- The task:
For the data below, restate word for word only the lines from the line containing "kinase: pyk (HH212_10760)." through the line containing "C-acetyltransferase: HH212_07730, HH212_08665.", both ends included.

(Records from a data collection)
Content starts
Pyruvate metabolism - Massilia forsythiae
KEGG pathway mfy00620
Organism: Massilia forsythiae (Prokaryotes > Bacteria > Betaproteobacteria > Massilia)
Class: Metabolism > Carbohydrate metabolism

[Pyruvate oxidation, pyruvate => acetyl-CoA (module M00307, complete in this genome)]
1) Pyruvate + Thiamin diphosphate => 2-(alpha-Hydroxyethyl)thiamine diphosphate. Pyruvate + Thiamin diphosphate <=> 2-(alpha-Hydroxyethyl)thiamine diphosphate + CO2 (R00014, EC 1.2.4.1). Catalysed by pyruvate dehydrogenase E1 component: aceE (HH212_12880).
2) 2-(alpha-Hydroxyethyl)thiamine diphosphate + Enzyme N6-(lipoyl)lysine <=> [Dihydrolipoyllysine-residue acetyltransferase] S-acetyldihydrolipoyllysine + Thiamin diphosphate (R03270, EC 1.2.4.1). Catalysed by pyruvate dehydrogenase E1 component: aceE.
3) [Dihydrolipoyllysine-residue acetyltransferase] S-acetyldihydrolipoyllysine <=> Acetyl-CoA + Enzyme N6-(dihydrolipoyl)lysine. Acetyl-CoA + Enzyme N6-(dihydrolipoyl)lysine <=> CoA + [Dihydrolipoyllysine-residue acetyltransferase] S-acetyldihydrolipoyllysine (R02569, EC 2.3.1.12). Catalysed by pyruvate dehydrogenase E2 component (dihydrolipoyllysine-residue acetyltransferase): aceF (HH212_12885).
* Alternative to steps 1-3: Pyruvate => Acetyl-CoA. Pyruvate + CoA + NAD+ <=> Acetyl-CoA + CO2 + NADH + H+ (R00209, EC 1.2.1.104). Catalysed by pyruvate dehydrogenase E1 component: aceE; dihydrolipoyl dehydrogenase: lpdA (HH212_12890), lpdA (HH212_15370), HH212_21105, HH212_08915; pyruvate dehydrogenase E2 component (dihydrolipoyllysine-residue acetyltransferase): aceF.
4) Enzyme N6-(dihydrolipoyl)lysine <=> Enzyme N6-(lipoyl)lysine. Enzyme N6-(dihydrolipoyl)lysine + NAD+ <=> Enzyme N6-(lipoyl)lysine + NADH + H+ (R07618, EC 1.8.1.4). Catalysed by dihydrolipoyl dehydrogenase: lpdA, HH212_21105, HH212_08915.

[CAM (Crassulacean acid metabolism), dark (module M00168, complete in this genome)]
1) Phosphoenolpyruvate + CO2 => Oxaloacetate. Orthophosphate + Oxaloacetate <=> H2O + Phosphoenolpyruvate + CO2 (R00345, EC 4.1.1.31). Catalysed by phosphoenolpyruvate carboxylase: ppc (HH212_25715).
2) Oxaloacetate <=> (S)-Malate. (S)-Malate + NAD+ <=> Oxaloacetate + NADH + H+ (R00342, EC 1.1.1.37). Catalysed by malate dehydrogenase: HH212_15220, HH212_26800.

[Further reactions]
* (S)-Malate <=> Pyruvate + CO2. (S)-Malate + NADP+ <=> Pyruvate + CO2 + NADPH + H+ (R00216, EC 1.1.1.40). Catalysed by malate dehydrogenase (oxaloacetate-decarboxylating)(NADP+): HH212_10900, HH212_02105.
* Pyruvate <=> Phosphoenolpyruvate. ATP + Pyruvate + H2O <=> AMP + Phosphoenolpyruvate + Orthophosphate (R00199, EC 2.7.9.2). Catalysed by pyruvate, water dikinase: ppsA (HH212_18490).
* Phosphoenolpyruvate => Pyruvate. ATP + Pyruvate <=> ADP + Phosphoenolpyruvate (R00200, EC 2.7.1.40). Catalysed by pyruvate kinase: pyk (HH212_10760).
* Acetate <=> Acetyl adenylate. ATP + Acetate <=> Diphosphate + Acetyl adenylate (R00316, EC 6.2.1.1). Catalysed by acetyl-CoA synthetase: HH212_17690, acs (HH212_02160).
* Acetyl adenylate <=> Acetyl-CoA. Acetyl adenylate + CoA <=> AMP + Acetyl-CoA (R00236, EC 6.2.1.1). Catalysed by acetyl-CoA synthetase: HH212_17690, acs.
* Acetyl-CoA => Acetoacetyl-CoA. 2 Acetyl-CoA <=> CoA + Acetoacetyl-CoA (R00238, EC 2.3.1.9). Catalysed by acetyl-CoA C-acetyltransferase: HH212_07730, HH212_08665.
* Acetyl-CoA => (S)-Malate. (S)-Malate + CoA <=> Acetyl-CoA + H2O + Glyoxylate (R00472, EC 2.3.3.9). Catalysed by malate synthase: HH212_23030.
* Pyruvate => Acetate. Pyruvate + Ubiquinone + H2O <=> Acetate + Ubiquinol + CO2 (R03145, EC 1.2.5.1). Catalysed by pyruvate dehydrogenase (quinone): HH212_19120.
* Acetyl-CoA => Malonyl-CoA. ATP + Acetyl-CoA + HCO3- <=> ADP + Orthophosphate + Malonyl-CoA (R00742, EC 6.4.1.2). Catalysed by acetyl-CoA carboxylase, biotin carboxylase subunit: accC (HH212_11610); acetyl-CoA carboxylase carboxyl transferase subunit alpha: HH212_24870; acetyl-CoA carboxylase carboxyl transferase subunit beta: HH212_14785; acetyl-CoA carboxylase biotin carboxyl carrier protein: HH212_11615.
* Acetyl-CoA => alpha-Isopropylmalate. alpha-Isopropylmalate + CoA <=> Acetyl-CoA + 3-Methyl-2-oxobutanoic acid + H2O (R01213, EC 2.3.3.13). Catalysed by 2-isopropylmalate synthase: leuA (HH212_25390).
* (R)-Lactate <=> Pyruvate. (R)-Lactate + NAD+ <=> Pyruvate + NADH + H+ (R00704, EC 1.1.1.28). Catalysed by D-lactate dehydrogenase: HH212_25520.
* Phosphoenolpyruvate => Pyruvate. Nucleoside triphosphate + Pyruvate <=> NDP + Phosphoenolpyruvate (R02320, EC 2.7.1.40). Catalysed by pyruvate kinase: pyk.
* Oxaloacetate <=> Phosphoenolpyruvate. GTP + Oxaloacetate <=> GDP + Phosphoenolpyruvate + CO2 (R00431, EC 4.1.1.32). Catalysed by phosphoenolpyruvate carboxykinase (GTP): HH212_09170.
* Oxaloacetate <=> Phosphoenolpyruvate. ITP + Oxaloacetate <=> IDP + Phosphoenolpyruvate + CO2 (R00726, EC 4.1.1.32). Catalysed by phosphoenolpyruvate carboxykinase (GTP): HH212_09170.
* (S)-Malate <=> Fumarate. (S)-Malate <=> Fumarate + H2O (R01082, EC 4.2.1.2). Catalysed by fumarate hydratase, class I: HH212_02170; fumarate hydratase, class II: fumC (HH212_01425).
* (S)-Lactate => Pyruvate. (S)-Lactate + 2 Ferricytochrome c <=> Pyruvate + 2 Ferrocytochrome c + 2 H+ (R00196, EC 1.1.2.3). Catalysed by L-lactate dehydrogenase (cytochrome): lldD (HH212_17485).
* Ethanol <=> Acetaldehyde. Ethanol + NADP+ <=> Acetaldehyde + NADPH + H+ (R00746, EC 1.1.1.2). Catalysed by alcohol dehydrogenase (NADP+): HH212_12790, HH212_19915.
* Acetaldehyde <=> Acetate. Acetaldehyde + NAD+ + H2O <=> Acetate + NADH + H+ (R00710, EC 1.2.1.3). Catalysed by aldehyde dehydrogenase (NAD+): HH212_03190.
* Acetaldehyde <=> Acetate. Acetaldehyde + NADP+ + H2O <=> Acetate + NADPH + H+ (R00711, EC 1.2.1.-). Catalysed by aldehyde dehydrogenase: HH212_08970.
* Ethanol <=> Acetaldehyde. Ethanol + NAD+ <=> Acetaldehyde + NADH + H+ (R00754, EC 1.1.1.1). Catalysed by S-(hydroxymethyl)glutathione dehydrogenase / alcohol dehydrogenase: HH212_04120, HH212_09655.
* (R)-S-Lactoylglutathione => (R)-Lactate. (R)-S-Lactoylglutathione + H2O <=> Glutathione + (R)-Lactate (R01736, EC 3.1.2.6). Catalysed by hydroxyacylglutathione hydrolase: gloB (HH212_23025).
* (R)-Lactaldehyde <=> Methylglyoxal. (R)-Lactaldehyde + NAD+ <=> Methylglyoxal + NADH + H+ (R02527, EC 1.1.1.79). Catalysed by glyoxylate/hydroxypyruvate reductase: HH212_08525.
* (R)-S-Lactoylglutathione <=> Methylglyoxal. (R)-S-Lactoylglutathione <=> Glutathione + Methylglyoxal (R02530, EC 4.4.1.5). Catalysed by lactoylglutathione lyase: gloA (HH212_10485).
* Ethanol <=> Acetaldehyde. Ethanol + 2 Ferricytochrome c <=> 2 Ferrocytochrome c + Acetaldehyde + 2 H+ (R05198, EC 1.1.2.8). Catalysed by alcohol dehydrogenase (cytochrome c): HH212_08975.
* Ethanol => Acetaldehyde. Ethanol + Ubiquinone <=> Acetaldehyde + Ubiquinol (R09479, EC 1.1.5.5). Catalysed by alcohol dehydrogenase (quinone), cytochrome c subunit: HH212_25725.

[Compounds on the map]
Pyruvate; Acetyl-CoA; Acetate; Oxaloacetate; Succinate; Formate; Thiamin diphosphate; Phosphoenolpyruvate; Malonyl-CoA; Acetaldehyde; Fumarate; (S)-Malate; (S)-Lactate; Acetyl phosphate; (R)-Lactate; Acetoacetyl-CoA; (S)-Lactaldehyde; Ethanol; Methylglyoxal; (R)-Lactaldehyde; (R)-2-Hydroxybutane-1,2,4-tricarboxylate; (R)-2-Ethylmalate; alpha-Isopropylmalate; Acetylenedicarboxylate; (R)-S-Lactoylglutathione; 2-Hydroxyethylenedicarboxylate; 2-(alpha-Hydroxyethyl)thiamine diphosphate; Acetyl adenylate; 2-Propylmalate; Enzyme N6-(lipoyl)lysine; Enzyme N6-(dihydrolipoyl)lysine; [Dihydrolipoyllysine-residue acetyltransferase] S-acetyldihydrolipoyllysine

[Modules complete in this genome]
* CAM (Crassulacean acid metabolism), dark (M00168)
* Pyruvate oxidation, pyruvate => acetyl-CoA (M00307)

[Related pathways]
* Glycolysis / Gluconeogenesis; Citrate cycle (TCA cycle); Fatty acid biosynthesis; Alanine, aspartate and glutamate metabolism; Glycine, serine and threonine metabolism; Valine, leucine and isoleucine biosynthesis; Lysine biosynthesis; Glyoxylate and dicarboxylate metabolism; Propanoate metabolism; Butanoate metabolism; Nicotinate and nicotinamide metabolism
Brast08G147600, Brast03G103700, Brast02G357800, Brast07G152800, Brast01G215400, Brast03G269300, Brast03G213200, Brast03G072200, Brast10G047000, Brast01G160200, Brast05G214700, Brast04G302500, Brast09G098300, Brast09G199000, Brast07G082500, Brast06G196800, Brast07G171900, Brast03G153700, Brast07G157000, Brast09G114000, Brast01G230400, Brast07G043900, Brast03G198300, Brast04G283000, Brast03G016200,
Brast10G028900, Brast09G188200, Brast03G057800, Brast01G086500, Brast08G198600, Brast07G201300, Brast05G198700, Brast10G125900, Brast03G163800, Brast05G118500, Brast08G002500, Brast06G246000, Brast05G197000, Brast10G180900, Brast08G247400, Brast09G141200, Brast07G052700, Brast07G205300, Brast01G134700, Brast03G059300, Brast02G029700, Brast01G282900, Brast06G030600, Brast07G214100, Brast04G067400,
Brast05G109800, Brast04G051300, Brast09G049400, Brast01G277600, Brast02G016000, Brast09G026900, Brast06G079200, Brast01G177600, Brast09G130100, Brast05G003800, Brast06G134400, Brast06G024100, Brast03G168700, Brast01G269800, Brast08G188800, Brast06G111600, Brast07G207000, Brast08G068500, Brast01G104500, Brast07G167300, Brast02G374000, Brast03G178100, Brast01G234800, Brast05G111100, Brast06G117200,
Brast10G184300, Brast02G037500, Brast08G239800, Brast06G129500, Brast02G346300, Brast02G089800, Brast01G278800, Brast05G268100, Brast06G063300, Brast01G029600, Brast01G410500, Brast08G247800, Brast08G012600, Brast02G092000, Brast06G239400, Brast02G136400, Brast06G019100, Brast04G199500, Brast01G068400, Brast02G000800, Brast06G077400, Brast06G131100, Brast03G197400, Brast09G182500, Brast08G084800,
Brast05G029100, Brast06G225800, Brast03G057600, Brast06G246600, Brast01G084400, Brast05G227300, Brast10G179900, Brast05G232200, Brast03G024000, Brast06G108500, Brast08G243500, Brast03G189000, Brast03G005300, Brast01G029300, Brast04G199600, Brast08G223100, Brast04G331200, Brast05G117400, Brast01G123000, Brast04G252900, Brast04G048400, Brast08G018300, Brast08G113500, Brast05G018800, Brast02G140400,
Brast02G351300, Brast02G144300, Brast09G051000, Brast01G194000, Brast01G325900, Brast06G235100, Brast04G074100, Brast03G271200, Brast01G286400, Brast08G064500, Brast09G126400, Brast10G013500, Brast03G184400, Brast06G068100, Brast05G223600, Brast09G207900, Brast02G279000, Brast04G109800, Brast09G252400, Brast06G057800, Brast04G280900, Brast05G135900, Brast08G206300, Brast03G044300, Brast10G180500,
Brast01G008800, Brast10G103000, Brast10G195600, Brast07G078400, Brast05G090500, Brast10G178200, Brast02G097800, Brast07G092700, Brast04G013500, Brast06G064100, Brast08G240100, Brast04G158200, Brast04G004000, Brast03G277800, Brast08G091600, Brast09G001700, Brast04G314800, Brast01G143200, Brast04G152500, Brast05G071800, Brast02G141200, Brast05G217400, Brast10G077500, Brast09G006200, Brast08G120700,
Brast01G283600, Brast02G322000, Brast01G201900, Brast10G126100, Brast01G188500, Brast05G194700, Brast09G143000, Brast06G026200, Brast08G152300, Brast04G061100, Brast06G217900, Brast09G235500, Brast08G079000, Brast06G128900, Brast04G032200, Brast02G232700, Brast09G192100, Brast07G102800, Brast04G004800, Brast05G084400, Brast10G095800, Brast05G289000, Brast05G096100, Brast02G253100, Brast01G183800,
Brast06G076300, Brast03G061100, Brast06G128700, Brast07G209200, Brast01G183300, Brast10G045300, Brast02G259000, Brast08G235700, Brast01G295800, Brast09G173300, Brast05G195600, Brast08G204300, Brast03G176200, Brast08G078700, Brast02G088300, Brast02G299400, Brast09G011300, Brast07G093100, Brast07G203600, Brast01G300100, Brast03G170300, Brast06G014200, Brast07G109400, Brast06G058200, Brast06G205400,
Brast03G279100, Brast05G001500, Brast06G004900, Brast07G096100, Brast02G007100, Brast09G005800, Brast06G109200, Brast08G181300, Brast04G027400, Brast03G193200, Brast03G286000, Brast06G090100, Brast03G076600, Brast05G251400, Brast05G022600, Brast01G048800, Brast07G197800, Brast04G256000, Brast01G216700, Brast04G304100, Brast03G261100, Brast04G151400, Brast04G188500, Brast02G155400, Brast03G126900,
Brast08G063400, Brast02G189000, Brast01G229200, Brast03G144300, Brast04G132600, Brast03G110300, Brast09G105600, Brast10G176600, Brast06G026800, Brast04G143000, Brast03G241900, Brast01G030100, Brast01G276000, Brast07G180100, Brast05G257800, Brast08G231300, Brast10G025400, Brast03G236200, Brast03G251000, Brast08G245600, Brast09G222300, Brast02G324500, Brast04G106700, Brast03G133200, Brast01G076600,
Brast06G243300, Brast03G090300, Brast07G062700, Brast06G007000, Brast04G269000, Brast10G155000, Brast01G177700, Brast08G083100, Brast02G263200, Brast09G144300, Brast08G030200, Brast05G233000, Brast05G071900, Brast09G109700, Brast03G192400, Brast02G220800, Brast06G171700, Brast05G054400, Brast01G278900, Brast01G383600, Brast09G139900, Brast04G277300, Brast05G004400, Brast04G289900, Brast04G306100,
Brast05G077100, Brast02G226100, Brast08G225200, Brast01G031100, Brast04G008700, Brast03G152700, Brast03G211000, Brast06G218200, Brast10G149400, Brast03G265400, Brast07G184100, Brast01G224300, Brast03G299000, Brast07G218400, Brast05G239200, Brast08G236500, Brast05G212600, Brast09G218700, Brast04G285900, Brast03G131600, Brast09G194900, Brast10G160000, Brast03G004000, Brast02G103400, Brast09G084800,
Brast03G245600, Brast08G238600, Brast09G000500, Brast09G026300, Brast07G021000, Brast07G074100, Brast02G309000, Brast05G046300, Brast10G075700, Brast01G184800, Brast08G198900, Brast06G052300, Brast08G234700, Brast04G281000, Brast02G047100, Brast02G002800, Brast10G194200, Brast01G356300, Brast05G159300, Brast04G028500, Brast08G163600, Brast10G098300, Brast01G065500, Brast07G148200, Brast02G240200,
Brast08G129700, Brast03G151600, Brast04G337300, Brast06G187100, Brast02G331900, Brast09G271700, Brast02G192900, Brast08G035700, Brast03G247100, Brast03G178700, Brast03G098700, Brast02G356100, Brast04G053300, Brast10G077400, Brast09G262800, Brast06G180100, Brast03G197300, Brast02G311100, Brast01G296500, Brast05G071500, Brast10G101500, Brast05G035700, Brast09G170700, Brast02G350900, Brast07G167200,
Brast01G224800, Brast06G102100, Brast03G153200, Brast01G019600, Brast03G083800, Brast07G050400, Brast04G037900, Brast05G299800, Brast05G205800, Brast02G298200, Brast07G077000, Brast08G149700, Brast01G388300, Brast08G245200, Brast01G063900, Brast07G165200, Brast02G341100, Brast04G082200, Brast04G130700, Brast09G145500, Brast02G147800, Brast07G036700, Brast06G193800, Brast01G220700, Brast04G285800,
Brast06G211600, Brast05G027500, Brast01G394100, Brast02G360700, Brast01G410100, Brast10G091200, Brast05G241400, Brast06G232900, Brast07G203100, Brast05G094500, Brast08G016200, Brast05G171500, Brast05G086400, Brast07G023800, Brast07G179400, Brast08G040400, Brast04G220000, Brast07G013600, Brast08G106000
Content ends
- Answer area:
* Phosphoenolpyruvate => Pyruvate. ATP + Pyruvate <=> ADP + Phosphoenolpyruvate (R00200, EC 2.7.1.40). Catalysed by pyruvate kinase: pyk (HH212_10760).
* Acetate <=> Acetyl adenylate. ATP + Acetate <=> Diphosphate + Acetyl adenylate (R00316, EC 6.2.1.1). Catalysed by acetyl-CoA synthetase: HH212_17690, acs (HH212_02160).
* Acetyl adenylate <=> Acetyl-CoA. Acetyl adenylate + CoA <=> AMP + Acetyl-CoA (R00236, EC 6.2.1.1). Catalysed by acetyl-CoA synthetase: HH212_17690, acs.
* Acetyl-CoA => Acetoacetyl-CoA. 2 Acetyl-CoA <=> CoA + Acetoacetyl-CoA (R00238, EC 2.3.1.9). Catalysed by acetyl-CoA C-acetyltransferase: HH212_07730, HH212_08665.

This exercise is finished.